adrenal gland hyperfunction
Xenopus tropicalis, Alliance of Genome Resources disease annotations

Excess production of ADRENAL CORTEX HORMONES such as ALDOSTERONE; HYDROCORTISONE; DEHYDROEPIANDROSTERONE; and/or ANDROSTENEDIONE. Hyperadrenal syndromes include CUSHING SYNDROME; HYPERALDOSTERONISM; and VIRILISM.

Identifier: DOID:3947
Synonyms: adrenocortical hyperfunction; Hyperadrenalism; Hyperadrenocorticism; hypercorticism; hypercortisolism
Parent terms: is a adrenal cortex disease
Child terms with annotated genes: apparent mineralocorticoid excess syndrome (1); primary hyperaldosteronism (18); Cushing Syndrome (1)
Evidence codes: IEA electronic annotation

Associated genes (4):
- nr3c1 (nuclear receptor subfamily 3 group C member 1): implicated via orthology, IEA based on NR3C1 (Hsa)
- avpr1b (arginine vasopressin receptor 1B): marker via orthology, IEA based on AVPR1B (Hsa)
- gabra6 (gamma-aminobutyric acid (GABA) A receptor, alpha 6): implicated via orthology, IEA based on Gabra6 (Rno)
- prkar1a (protein kinase cAMP-dependent type I regulatory subunit alpha): implicated via orthology, IEA based on PRKAR1A (Hsa)

Further genes annotated to more specific terms (18):
nsmce3 kdm1a clcnka clcn2 kcnj1 ren cyp11b1 armc5 cacna1h crh.2 crh slc12a1 drd2 cybb serpina1 hsd11b2 bsnd kcnj5
Organism: Xenopus tropicalis
Source: Gene Ontology annotations
Aspect: molecular function
Evidence codes: IBA biological aspect of ancestor

Genes annotated directly (1):
- adrb2 (adrenoceptor beta 2): enables, IBA

GO term: norepinephrine binding
Binding to norepinephrine, (3,4-dihydroxyphenyl-2-aminoethanol), a hormone secreted by the adrenal medulla and a neurotransmitter in the sympathetic peripheral nervous system and in some tracts of the CNS. It is also the biosynthetic precursor of epinephrine.
Identifier: GO:0051380
Synonyms: noradrenaline binding
Parent terms: is a cation binding; is a catecholamine binding
# PMC10935305__F9

Organism: Homo sapiens
Source: Harmonizome dataset PFOCR Pathway Figure Associations 2024
Set type: pathway
Association: protein-pathway associations extracted from figures in published literature
Measurement: association by literature curation

Graphical illustration of the interaction between the gut microbial SCFA-induced Nrf2 redox signaling pathway and LPS/ROS facilitated systemic inflammatory cytokines (Pathway Figure Optical Character Recognition, )

Genes (9):
- CAT (catalase)
- GSTA4 (glutathione S-transferase alpha 4)
- MT-CO2 (mitochondrially encoded cytochrome c oxidase II)
- MYD88 (MYD88 innate immune signal transduction adaptor)
- NLRP3 (NLR family pyrin domain containing 3)
- NQO1 (NAD(P)H quinone dehydrogenase 1)
- TLR2 (toll like receptor 2)
- TLR4 (toll like receptor 4)
- TRAF6 (TNF receptor associated factor 6)

Study: PMC10935305
Link: https://pfocr.wikipathways.org/figures/PMC10935305__F9.html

WORK INSTRUCTION. Type out the records again exactly, line for line.

ANSWER.
adrenal gland hyperfunction
Xenopus tropicalis, Alliance of Genome Resources disease annotations

Excess production of ADRENAL CORTEX HORMONES such as ALDOSTERONE; HYDROCORTISONE; DEHYDROEPIANDROSTERONE; and/or ANDROSTENEDIONE. Hyperadrenal syndromes include CUSHING SYNDROME; HYPERALDOSTERONISM; and VIRILISM.

Identifier: DOID:3947
Synonyms: adrenocortical hyperfunction; Hyperadrenalism; Hyperadrenocorticism; hypercorticism; hypercortisolism
Parent terms: is a adrenal cortex disease
Child terms with annotated genes: apparent mineralocorticoid excess syndrome (1); primary hyperaldosteronism (18); Cushing Syndrome (1)
Evidence codes: IEA electronic annotation

Associated genes (4):
- nr3c1 (nuclear receptor subfamily 3 group C member 1): implicated via orthology, IEA based on NR3C1 (Hsa)
- avpr1b (arginine vasopressin receptor 1B): marker via orthology, IEA based on AVPR1B (Hsa)
- gabra6 (gamma-aminobutyric acid (GABA) A receptor, alpha 6): implicated via orthology, IEA based on Gabra6 (Rno)
- prkar1a (protein kinase cAMP-dependent type I regulatory subunit alpha): implicated via orthology, IEA based on PRKAR1A (Hsa)

Further genes annotated to more specific terms (18):
nsmce3 kdm1a clcnka clcn2 kcnj1 ren cyp11b1 armc5 cacna1h crh.2 crh slc12a1 drd2 cybb serpina1 hsd11b2 bsnd kcnj5
Organism: Xenopus tropicalis
Source: Gene Ontology annotations
Aspect: molecular function
Evidence codes: IBA biological aspect of ancestor

Genes annotated directly (1):
- adrb2 (adrenoceptor beta 2): enables, IBA

GO term: norepinephrine binding
Binding to norepinephrine, (3,4-dihydroxyphenyl-2-aminoethanol), a hormone secreted by the adrenal medulla and a neurotransmitter in the sympathetic peripheral nervous system and in some tracts of the CNS. It is also the biosynthetic precursor of epinephrine.
Identifier: GO:0051380
Synonyms: noradrenaline binding
Parent terms: is a cation binding; is a catecholamine binding
# PMC10935305__F9

Organism: Homo sapiens
Source: Harmonizome dataset PFOCR Pathway Figure Associations 2024
Set type: pathway
Association: protein-pathway associations extracted from figures in published literature
Measurement: association by literature curation

Graphical illustration of the interaction between the gut microbial SCFA-induced Nrf2 redox signaling pathway and LPS/ROS facilitated systemic inflammatory cytokines (Pathway Figure Optical Character Recognition, )

Genes (9):
- CAT (catalase)
- GSTA4 (glutathione S-transferase alpha 4)
- MT-CO2 (mitochondrially encoded cytochrome c oxidase II)
- MYD88 (MYD88 innate immune signal transduction adaptor)
- NLRP3 (NLR family pyrin domain containing 3)
- NQO1 (NAD(P)H quinone dehydrogenase 1)
- TLR2 (toll like receptor 2)
- TLR4 (toll like receptor 4)
- TRAF6 (TNF receptor associated factor 6)

Study: PMC10935305
Link: https://pfocr.wikipathways.org/figures/PMC10935305__F9.html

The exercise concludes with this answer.